Joseph is more problematic. We meet him in a way that gives us reason to mistrust him and to share Mary’s reservations about their betrothal. Then, instead of acknowledging his offence, he first defends his behaviour and then tells Mary he didn’t want to be betrothed to her either. They are starting off on such a shaky foundation that their relationship is hard to invest in. I wonder if the story was supposed to give hope and direction to modern Christian women who are feeling betrayed by a husband’s struggle with pornography. If so, it falls flat because there isn’t time to develop the story with any depth. Instead, we get a superficial treatment that risks conveying a problematic message: Entering into holy matrimony is more important than waiting for someone you can trust, and a woman’s job is to be obedient and forgiving; then God will work wonders in her man and he will become trustworthy.
I think it would have been better to approach Mary and Joseph’s journey with an eye to a unifying theme about what defines a true king. We could have seen Mary and Joseph drawn to each other because they both harbored a counter-cultural expectation for the promised Messiah. Yes, he would come to deliver Israel. But Mary and Joseph would emphasize the good tidings he would bring to the meek and how he would bind up the broken-hearted and proclaim liberty to the captives, while the prevalent expectation was that he would destroy the enemies of the Jews. Later, Joseph could have been pressured to make a public example of Mary because, as a direct descendant of David, he owed that to his blood. But his decision to instead exercise compassion and dissolve the betrothal privately could have led to Gabriel’s revelation that she was telling the truth. Throughout, we could have seen Mary, Joseph and the wise men seeking after an ideal of kinghood that is meek, loving and even self-sacrificing while Herod represented the opposite.
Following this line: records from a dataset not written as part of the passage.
# TRAMIPROSATE

Organism: Homo sapiens
Source: Probes & Drugs

Targets (29):
- LMNA (lamin A/C): biochemical pActivity 5.45
- GABRA5 (gamma-aminobutyric acid type A receptor subunit alpha5): biochemical pActivity 6.52
- GABRD (gamma-aminobutyric acid type A receptor subunit delta): biochemical pActivity 6.52
- APP (amyloid beta precursor protein): antagonist, stabiliser; biochemical pActivity 4.0; drug target
- PMP22 (peripheral myelin protein 22): biochemical pActivity 4.27
- GMNN (geminin DNA replication inhibitor): biochemical pActivity 5.3
- GABRA2 (gamma-aminobutyric acid type A receptor subunit alpha2): biochemical pActivity 6.52
- GABRP (gamma-aminobutyric acid type A receptor subunit pi): biochemical pActivity 6.52
- GABRB2 (gamma-aminobutyric acid type A receptor subunit beta2): biochemical pActivity 6.52
- MAPK1 (mitogen-activated protein kinase 1): biochemical pActivity 5.1
- GABRQ (gamma-aminobutyric acid type A receptor subunit theta): biochemical pActivity 6.52
- GABRG1 (gamma-aminobutyric acid type A receptor subunit gamma1): biochemical pActivity 6.52
- GABRG2 (gamma-aminobutyric acid type A receptor subunit gamma2): biochemical pActivity 6.52
- GABRG3 (gamma-aminobutyric acid type A receptor subunit gamma3): biochemical pActivity 6.52
- GABBR1 (gamma-aminobutyric acid type B receptor subunit 1): biochemical pActivity 5.11
- GABBR2 (gamma-aminobutyric acid type B receptor subunit 2): biochemical pActivity 5.11
- TP53 (tumor protein p53): biochemical pActivity 5.2
- THPO (thrombopoietin): biochemical pActivity 4.9
- GABRE (gamma-aminobutyric acid type A receptor subunit epsilon): biochemical pActivity 6.52
- GABRA4 (gamma-aminobutyric acid type A receptor subunit alpha4): biochemical pActivity 6.52
- HBB (hemoglobin subunit beta): biochemical pActivity 5.1
- GABRA3 (gamma-aminobutyric acid type A receptor subunit alpha3): biochemical pActivity 6.52
- GABRB3 (gamma-aminobutyric acid type A receptor subunit beta3): biochemical pActivity 6.52
- GABRA6 (gamma-aminobutyric acid type A receptor subunit alpha6): biochemical pActivity 6.52
- GABRB1 (gamma-aminobutyric acid type A receptor subunit beta1): biochemical pActivity 6.52
- GABRA1 (gamma-aminobutyric acid type A receptor subunit alpha1): biochemical pActivity 6.52
- TSHR (thyroid stimulating hormone receptor): biochemical pActivity 5.2
- ALDH1A1 (aldehyde dehydrogenase 1 family member A1): biochemical pActivity 4.6
- IMPA1 (inositol monophosphatase 1): biochemical pActivity 7.5
# protoheme IX farnesyltransferase activity

Organism: Bos taurus
Source: Gene Ontology annotations
Aspect: molecular function
Evidence codes: IEA electronic annotation

Catalysis of the reaction: protoheme IX + (2E,6E)-farnesyl diphosphate + H2O = heme O + diphosphate.

Genes annotated directly (1):
- COX10 (cytochrome c oxidase assembly factor heme A:farnesyltransferase COX10): enables, IEA

Identifier: GO:0008495
Synonyms: haem O synthase activity; heme A:farnesyltransferase activity; heme O synthase activity; protohaem IX farnesyltransferase activity
Parent terms: is a prenyltransferase activity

All of this could lead beautifully to Antipater’s defining moment at the end, in a way that could touch viewers so profoundly that our minds would keep returning to it for days.
Overall, I’m glad I watched Journey to Bethlehem. It had powerful moments. It won’t be joining It’s a Wonderful Life, The Christ Child: A Nativity Story and The Muppet Christmas Carol on my list of favourites that I could watch every Christmas. That's a little sad, because with the changes I’ve mentioned, it could have. But if you’re looking for a fresh nativity to watch tonight, this is a fun choice. It’s streaming on the major platforms.